The fresh evidence of the inflation risks over-shadowing the economy came after a stronger-than-expected 0.6 per cent kick in output prices between September and October, according to the Office for National Statistics.

The jump meant manufacturers' prices have risen 3.8 per cent in the year to October - the highest rate of increase since December 1995.

A 2.4 per cent surge in petrol prices over the month after increased fuel duties and a 1.4 per cent uplift in food products - driven by higher wheat prices and more expensive dairy products - fuelled the increase.

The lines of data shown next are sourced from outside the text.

Glycine, serine and threonine metabolism in Lacticaseibacillus rhamnosus
Subsystem of Lactobacillus rhamnosus strain 40f (Tjmoutinho/Lactobacillus), a genome-scale metabolic model of Lacticaseibacillus rhamnosus. It holds 20 reactions and 23 genes.
The model file names no subsystems; reactions are grouped by the subsystem or pathway that their identifiers have in BiGG, VMH, KEGG or MetaCyc.

reaction | equation | compartment | EC | gene rule | PMID
ATP:L-aspartate 4-phosphotransferase | ATP + L-Aspartate ⇌ ADP + 4-Phospho-L-aspartate | cytosol | 2.7.2.4 | 47715__SBML_DOTcSBML_DOT__peg_._143 or 47715__SBML_DOTcSBML_DOT__peg_._772 or 47715__SBML_DOTcSBML_DOT__peg_._773 | -
L-Aspartate-4-semialdehyde:NADP+ oxidoreductase (phosphorylating) | NADPH + H+ + 4-Phospho-L-aspartate → NADP + Phosphate + L-Aspartate4-semialdehyde | cytosol | 1.2.1.11 | 47715__SBML_DOTcSBML_DOT__peg_._769 or 47715__SBML_DOTcSBML_DOT__peg_._769 | -
L-Homoserine:NAD+ oxidoreductase | NAD + L-Homoserine ⇌ NADH + H+ + L-Aspartate4-semialdehyde | cytosol | 1.1.1.3 | 47715__SBML_DOTcSBML_DOT__peg_._142 or 47715__SBML_DOTcSBML_DOT__peg_._142 | -
L-Homoserine:NADP+ oxidoreductase | NADP + L-Homoserine ⇌ NADPH + H+ + L-Aspartate4-semialdehyde | cytosol | 1.1.1.3 | 47715__SBML_DOTcSBML_DOT__peg_._142 or 47715__SBML_DOTcSBML_DOT__peg_._142 | -
ATP:(R)-glycerate 3-phosphotransferase | ATP + Glycerate ⇌ ADP + H+ + 3-Phosphoglycerate | cytosol | 2.7.1.31 | 47715__SBML_DOTcSBML_DOT__peg_._1709 | -
3-Phospho-D-glycerate:NAD+ 2-oxidoreductase | NAD + 3-Phosphoglycerate ⇌ NADH + H+ + 3-Phosphonooxypyruvate | cytosol | 1.1.1.95 | 47715__SBML_DOTcSBML_DOT__peg_._2138 or 47715__SBML_DOTcSBML_DOT__peg_._2278 or 47715__SBML_DOTcSBML_DOT__peg_._2846 | -
D-Glycerate:NADP+ 2-oxidoreductase | NADP + Glycerate ⇌ NADPH + H+ + Hydroxypyruvate | cytosol | 1.1.1.79, 1.1.1.81 | 47715__SBML_DOTcSBML_DOT__peg_._1865 or 47715__SBML_DOTcSBML_DOT__peg_._1865 | -
D-Glycerate:NAD+ 2-oxidoreductase | NAD + Glycerate ⇌ NADH + H+ + Hydroxypyruvate | cytosol | 1.1.1.26, 1.1.1.29, 1.1.1.81 | 47715__SBML_DOTcSBML_DOT__peg_._1865 or 47715__SBML_DOTcSBML_DOT__peg_._1865 or 47715__SBML_DOTcSBML_DOT__peg_._1865 | -
ATP:L-homoserine O-phosphotransferase | ATP + L-Homoserine ⇌ ADP + H+ + O-Phospho-L-homoserine | cytosol | 2.7.1.39 | 47715__SBML_DOTcSBML_DOT__peg_._140 | -
O-phospho-L-homoserine phosphate-lyase (adding water;L-threonine-forming) | H2O + O-Phospho-L-homoserine → Phosphate + L-Threonine | cytosol | 4.2.3.1, 4.2.99.2 | 47715__SBML_DOTcSBML_DOT__peg_._141 | -
rxn12191 | NADP + Choline ⇌ NADPH + H+ + Betaine aldehyde | cytosol | 1.1.1.-, 1.1.1.1 | 47715__SBML_DOTcSBML_DOT__peg_._1286 or 47715__SBML_DOTcSBML_DOT__peg_._968 | -
choline dehydrogenase | NAD + Choline ⇌ NADH + H+ + Betaine aldehyde | cytosol | 1.1.1.1 | 47715__SBML_DOTcSBML_DOT__peg_._1286 or 47715__SBML_DOTcSBML_DOT__peg_._968 | -
L-cystathionine cysteine-lyase (deaminating; 2-oxobutanoate-forming) | H2O + Cystathionine → NH3 + L-Cysteine + 2-Oxobutyrate | cytosol | 4.4.1.1 | 47715__SBML_DOTcSBML_DOT__peg_._1731 | -
S-Adenosyl-L-methionine:glycine N-methyltransferase | S-Adenosyl-homocysteine + H+ + Sarcosine → S-Adenosyl-L-methionine + Glycine | cytosol | 2.1.1.156, 2.1.1.162, 2.1.1.20 | - | -
5,10-Methylenetetrahydrofolate:glycine hydroxymethyltransferase | H2O + Glycine + 5-10-Methylenetetrahydrofolate ⇌ L-Serine + Tetrahydrofolate | cytosol | 2.1.2.1 | 47715__SBML_DOTcSBML_DOT__peg_._2082 | -
L-serine ammonia-lyase | L-Serine → NH3 + Pyruvate | cytosol | 4.2.1.13, 4.3.1.17, 4.3.1.19 | 47715__SBML_DOTcSBML_DOT__peg_._2038 and 47715__SBML_DOTcSBML_DOT__peg_._2039 | -
L-serine hydro-lyase [adding 1-C-(indol-3-yl)glycerol 3-phosphate; L-tryptophan and glyceraldehyde-3-phosphate-forming] | L-Serine + Indoleglycerol phosphate → H2O + L-Tryptophan + Glyceraldehyde3-phosphate | cytosol | 4.2.1.20 | 47715__SBML_DOTcSBML_DOT__peg_._792 and 47715__SBML_DOTcSBML_DOT__peg_._793 | -
S-aminomethyldihydrolipoylprotein:(6S)-tetrahydrofolate aminomethyltransferase (ammonia-forming) | Tetrahydrofolate + S-Aminomethyldihydrolipoylprotein → NH3 + 5-10-Methylenetetrahydrofolate + Dihydrolipolprotein | cytosol | 2.1.2.10 | 47715__SBML_DOTcSBML_DOT__peg_._2063 or 47715__SBML_DOTcSBML_DOT__peg_._1976 | -
dihydrolipoylprotein:NAD+ oxidoreductase | NAD + Dihydrolipolprotein ⇌ NADH + H+ + Lipoylprotein | cytosol | 1.8.1.4 | 47715__SBML_DOTcSBML_DOT__peg_._2063 or 47715__SBML_DOTcSBML_DOT__peg_._2063 | -
L-Arginine:glycine amidinotransferase | Glycine + L-Arginine ⇌ Ornithine + Glycocyamine | cytosol | 2.1.4.1 | 47715__SBML_DOTcSBML_DOT__peg_._1036 | -

Genes: 47715__SBML_DOTcSBML_DOT__peg_._2038, 47715__SBML_DOTcSBML_DOT__peg_._2039, 47715__SBML_DOTcSBML_DOT__peg_._2063, 47715__SBML_DOTcSBML_DOT__peg_._143, 47715__SBML_DOTcSBML_DOT__peg_._772, 47715__SBML_DOTcSBML_DOT__peg_._773, 47715__SBML_DOTcSBML_DOT__peg_._1709, 47715__SBML_DOTcSBML_DOT__peg_._2082, 47715__SBML_DOTcSBML_DOT__peg_._142, 47715__SBML_DOTcSBML_DOT__peg_._769, 47715__SBML_DOTcSBML_DOT__peg_._1865, 47715__SBML_DOTcSBML_DOT__peg_._140, 47715__SBML_DOTcSBML_DOT__peg_._1036, 47715__SBML_DOTcSBML_DOT__peg_._1286, 47715__SBML_DOTcSBML_DOT__peg_._968, 47715__SBML_DOTcSBML_DOT__peg_._141, 47715__SBML_DOTcSBML_DOT__peg_._2138, 47715__SBML_DOTcSBML_DOT__peg_._2278, 47715__SBML_DOTcSBML_DOT__peg_._2846, 47715__SBML_DOTcSBML_DOT__peg_._1976, 47715__SBML_DOTcSBML_DOT__peg_._1731, 47715__SBML_DOTcSBML_DOT__peg_._792, 47715__SBML_DOTcSBML_DOT__peg_._793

The figures will add to the underlying inflation concerns among Bank of England policymakers, who last week voted to hold interest rates at 5.75 per cent despite evidence of a cooling housing market and easing high street sales.

Oil prices approaching the $100 a barrel mark have added to the inflationary pressure, reflected in manufacturers' input costs, which have jumped by 1.8 per cent in October and 8.5 per cent over the year.

Howard Archer, Global Insight's chief UK economist, said the ONS figures were likely to add to the Bank's "wariness" over an early cut and said rates were likely to be held at current levels until February.

He said: "The figures are hardly the most pleasant set of data for a central bank which is under pressure to cut interest rates to dilute the risk of a sharp economic slowdown."

The ONS said the monthly increase in output prices would have been even stronger - 0.2 per cent higher - if manufacturers had passed on in full the fuel duties that came into force on October 1.

And food product prices have now risen by six per cent in the last year - the highest rate of increase in more than 14 years - after soaring bread and milk costs, the ONS added.

The twin drivers of the output price rise offset small declines in electrical, tobacco and alcohol products.

The Bank's inflation benchmark, the Consumer Prices Index, is expected to be below the two per cent target in the latest ONS figures for October out today.